In its bid to permanently sixteen control of the Ukrainian city of Kherson, Russia is looking to hold what US and Ukrainian officials say is a “sham referendum” on secession.
By holding an election in Kherson, Russia is aiming “to try to add a veneer of democratic or electoral legitimacy” to its rule there, Michael Carpenter, the US ambassador to the Organization for Security and Cooperation in Europe (OSCE), said earlier this weekend.
Under the pretense of providing Kherson residents welfare payments or humanitarian aid, Russian intelligence operatives are collecting personal data of Ukrainians there in order to commit ballot fraud during the potential referendum, according to Ukrainian military intelligence.
Russia is also demanding that residents of the city, which is the largest captured by Moscow since the beginning of the February 2022 invasion, start using the Russian ruble as currency, instead of the Ukrainian hryvnia.
Earlier this week, Russian occupying authorities cut the region’s connections to Ukrainian internet and telecommunications infrastructure, forcibly re-routing communications through Russian-controlled networks, according to the Ukrainian government.
In Russia-occupied regions of the country, including Kherson, local politicians have been abducted, school directors, journalists, and others have been “disappeared” and Russia is planning on instituting its own curriculum in the region’s schools, Carpenter said.
Local Ukrainian governments have also been replaced by those composed of pro-Russian collaborators known as “people’s councils,” according to Carpenter.
In late April, the Ukrainian security service announced it had launched treason investigations against the two top Ukrainian officials of Russia’s puppet government in Kherson — one of whom it claims has not lived in the region since 1991.
Should it occur, the Russian referendum in Kherson would follow a well-established pattern by the Kremlin in Ukraine. In 2014, soon after Russian forces invaded Ukraine’s strategically located Crimean Peninsula, Moscow sponsored a referendum — widely considered fraudulent — on whether the region should leave Ukraine outright and join Russia.
In 2014, Russian separatist proxies in parts of Ukraine’s Donbas region also oversaw referenda declaring independence from Kyiv — and the formation of two small breakaway states called the Luhansk and Donetsk People’s Republics.
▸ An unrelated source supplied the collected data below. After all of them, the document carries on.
# Cytoplasmic Vesicle Membrane (GO:0030659)

Organism: Homo sapiens
Source: Enrichr library GO Cellular Component 2026
Set type: genes annotated to a Gene Ontology cellular component
Resource: http://www.geneontology.org/

Genes (456):
ABCA13, ABCA2, ABCA3, ABCA4, ABCG4, ABHD17A, ABHD17B, ABHD17C, ACAP1, ACAP2, ACAP3, ACE2, ADGRE3, ADGRE5, ADRB2, ALDH3B1, ANKFY1, ANPEP, ANTXR1, ANTXR2, AP1B1, AP1G1, AP1M1, AP1M2, AP1S1,
AP1S2, AP1S3, AP2A1, AP2A2, AP2B1, AP2M1, AP2S1, AP3D1, APH1A, APH1B, APOB, APPBP2, APPL1, APPL2, AQP2, AQP5, AQP6, ARHGAP1, ARHGAP10, ARHGAP26, ARRB1, ARRB2, ATAD3B, ATP6AP1, ATP6AP2,
ATP6V0A1, ATP6V0A2, ATP6V0A4, ATP6V0B, ATP6V0C, ATP6V0D1, ATP6V0D2, ATP6V0E1, ATP6V0E2, ATP6V1A, ATP6V1D, ATP6V1F, ATP6V1H, AXL, B4GALT1, BACE1, C2CD5, C5AR1, CA4, CACNG2, CACNG3, CACNG4, CACNG8, CAMK2A, CAMK2B,
CAMK2D, CAMK2G, CAV1, CCDC22, CCDC93, CD14, CD163, CD177, CD209, CD36, CD44, CD55, CD58, CD63, CD74, CD9, CD93, CFTR, CHMP1B, CHMP6, CLCN3, CLCN4, CLCN5, CLCN6, CLDN1,
CLEC4C, CNGA2, CNGA4, CNGB1, COLEC12, COMMD1, COMMD10, COMMD2, COMMD3, COMMD4, COMMD5, COMMD6, COMMD7, COMMD8, COMMD9, COPB1, CORO1C, CR1, CSF3R, CSPG5, CTSD, CXCR1, CXCR2, DBH, DCSTAMP,
DCTN1, DENND10, DIAPH1, DLG4, DNAJC13, DNM2, DOK3, DYNC1LI1, DYSF, ECE1, ECE2, EEF1AKMT4-ECE2, EGFR, EHD1, EHD2, EHD3, ENTPD7, EQTN, ERBB2, EXOC3, FABP5, FAM170B, FCGR2A, FCGR3B, FER1L5,
FFAR4, FIG4, FLT3, FMN2, FPR1, FRMPD3, GGA1, GGA2, GGA3, GJA1, GOPC, GPER1, GPHRA, GPR161, GRIA1, GRIA2, GRIA3, GRIA4, HAVCR1, HBEGF, HLA-B, HLA-C, HLA-DPA1, HLA-DPB1, HLA-DQA1,
HLA-DQA2, HLA-DQB1, HLA-DQB2, HLA-DRA, HLA-DRB1, HLA-DRB3, HLA-DRB4, HLA-DRB5, HTT, HVCN1, ICA1, ICA1L, IGF2R, INSR, IQGAP1, IQGAP2, IRAK1, IRAK2, IRAK4, IRF7, ITGAX, ITGB1, ITM2B, ITPR1, ITPR2,
ITPR3, IYD, IZUMO3, KIF13A, LAMP1, LAMP5, LAMTOR2, LAMTOR3, LDLR, LGALS3, LILRB3, LRP1, LY96, LYN, MAP3K7, MARCO, MCOLN1, MDM2, MERTK, MFSD8, MICAL1, MME, MOXD1, MRC1, MREG,
MSR1, MTMR4, MVB12A, MVB12B, MYD88, MYO1B, MYO5B, NCF4, NCKAP1L, NCSTN, NOS3, NOSTRIN, NOTCH1, NSG2, NTRK1, OCA2, ORMDL3, P2RX1, PAM, PECAM1, PI4K2A, PI4KA, PICK1, PIKFYVE, PIP5K1C,
PKD1, PLEKHF1, PLEKHM2, PMEPA1, PSENEN, PTAFR, PTCH1, PTPRC, PTPRN2, RAB10, RAB11A, RAB11FIP2, RAB11FIP3, RAB15, RAB18, RAB1A, RAB23, RAB24, RAB26, RAB31, RAB35, RAB3A, RAB4A, RAB4B, RAB5A,
RAB5B, RAB6A, RAB7A, RAB8A, RAB8B, RAB9B, RAC1, RALA, RAP1A, RBSN, REP15, RET, RFFL, RHO, RHOA, RHOB, RHOBTB1, RHOBTB2, RHOD, RHOF, RHOG, RHOQ, RHOU, RILP, RIPK1,
RNASEK, RNF144A, RPS27A, SCARB1, SCARB2, SCARF1, SCG3, SELL, SERPINB10, SERPINB6, SGSM1, SH3BP5, SIGLEC5, SIGLEC9, SIRPB1, SLA2, SLC11A1, SLC11A2, SLC12A2, SLC15A3, SLC18A1, SLC18A2, SLC18B1, SLC26A9, SLC2A3,
SLC2A4, SLC30A1, SLC30A2, SLC30A3, SLC30A4, SLC30A5, SLC30A8, SLC39A13, SLC48A1, SLC66A2, SLC75A1, SMO, SNF8, SNX1, SNX16, SNX17, SNX2, SNX3, SNX5, SNX9, SORL1, SORT1, SPACA4, SPIRE1, SPIRE2,
SPPL2A, SPPL2B, SPPL2C, SPPL3, STAB1, STAB2, STEAP3, STEAP4, STING1, SVIP, TAB1, TAB2, TAB3, TBC1D5, TCIRG1, TEPSIN, TF, TFRC, TICAM1, TICAM2, TLR2, TLR3, TLR4, TLR7, TLR8,
TLR9, TMBIM1, TMED10, TMEM108, TMEM151A, TMEM151B, TMEM165, TMEM175, TMEM179B, TMEM184A, TMEM190, TMEM67, TOM1, TPCN1, TPCN2, TRAF3, TRAF6, TRARG1, TRIM72, TRPM2, TSG101, TYRO3, TYROBP, TYRP1, UBA1,
UBA52, UBAP1, UBB, UBC, VAC14, VAMP2, VAMP5, VAMP7, VAMP8, VOPP1, VPS11, VPS13A, VPS13C, VPS13D, VPS16, VPS18, VPS25, VPS26A, VPS26B, VPS26C, VPS28, VPS29, VPS33A, VPS33B, VPS35,
VPS35L, VPS37A, VPS37B, VPS37C, VPS37D, VPS39, VPS41, VPS45, VPS4A, VPS4B, WASL, WDR44, WDR81, WDR83, WDR91, WIPI1, WLS, WNT1, WNT3, WNT3A, WNT4, WNT5A, WNT5B, WNT6, WNT7A,
WNT7B, ZDHHC11, ZDHHC13, ZDHHC17, ZDHHC20, ZNRF2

Outside of Ukraine, Russia has also supported breakaway states under pro-Moscow control in Georgia (in Abkhazia and South Ossetia) and Moldova (in Transnistria).
Unlike in Crimea, Russia did not formally annex Luhansk or Donetsk in 2014 or thereafter, with Moscow content to bring the region under its de facto control and to use it as staging ground for a grinding war of attrition against forces loyal to Kyiv in the country’s east.
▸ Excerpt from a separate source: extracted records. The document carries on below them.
Disease: Landau-Kleffner syndrome
Species: Homo sapiens
Database: Rat Genome Database disease ontology annotations
Description: A childhood electroclinical syndrome that is characterized by the loss of language comprehension (auditory verbal agnosia) and verbal expression (aphasia) in association with severely abnormal electroencephalographic (EEG) findings during sleep and clinical seizures in most patients.
Identifier: DOID:2538
Synonyms: acquired aphasia with convulsive disorder; Acquired Aphasia with Epilepsy; Acquired Childhoood Aphasia with Convulsive Disorder; Acquired Epileptic Aphasia; Acquired Epileptic Aphasias; Acquired Epileptiform Aphasia
Parent terms: is a childhood electroclinical syndrome
Evidence codes: EXP inferred from experiment; IAGP association of genotype and phenotype

Genes annotated directly (2):
- GRIN2A (glutamate ionotropic receptor NMDA type subunit 2A): EXP from CTD PMID:23933820; IAGP from ClinVar; IAGP from ClinVar PMID:16199547; 22 more
- GRIN2B (glutamate ionotropic receptor NMDA type subunit 2B): IAGP from ClinVar PMID:25741868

But now the US has intelligence that Russia may be attempting to formally annex Luhansk and Donetsk as well, according to Carpenter, the US’s OSCE ambassador, with new referenda planned for mid-May. Carpenter said Moscow might also try to annex Kherson.
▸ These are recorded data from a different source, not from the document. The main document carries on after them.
microRNA set: positive regulation of protein insertion into mitochondrial membrane involved in apoptotic signaling pathway (GO:1900740)
Species: Mus musculus
Database: miEAA, GO Annotations indirect mature

microRNAs (19):
- mmu-miR-139-5p
- mmu-miR-155-5p
- mmu-miR-23a-3p
- mmu-miR-24-3p
- mmu-miR-27a-3p
- mmu-miR-29b-3p
- mmu-miR-3082-5p
- mmu-miR-30e-5p
- mmu-miR-329-3p
- mmu-miR-342-3p
- mmu-miR-362-3p
- mmu-miR-377-3p
- mmu-miR-425-5p
- mmu-miR-466f-3p
- mmu-miR-466i-3p
- mmu-miR-466m-3p
- mmu-miR-466o-3p
- mmu-miR-5135
- mmu-miR-665-3p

Ukrainian President Volodymyr Zelensky has said that if Russia holds referenda in the Donbas or Kherson regions, Kyiv will withdraw from peace negotiations with Moscow.
Annexing Kherson or the two Donbas statelets would represent a major escalation in the war, as any attempt by the Ukrainians to recapture the territory could thereafter be spun by Moscow as an attack on Russia itself.
Meanwhile, perhaps in advance of the referendum, Russian military forces are trying to capture all of the Kherson administrative region, or oblast, and to press northward from Kherson toward the Ukrainian cities of Mykolayiv and Kryvyi Rih, according to Ukrainian officials.
The perpetual occupation and potential annexation of Kherson would be a key goal for Russia in its drive to create a “land bridge” from the Russian border to Crimea. The city is also critically situated if, as many analysts believe, Moscow is seeking to connect Russia overland to Transnistria, the pro-Russian breakaway region of Moldova situated on Ukraine’s western border.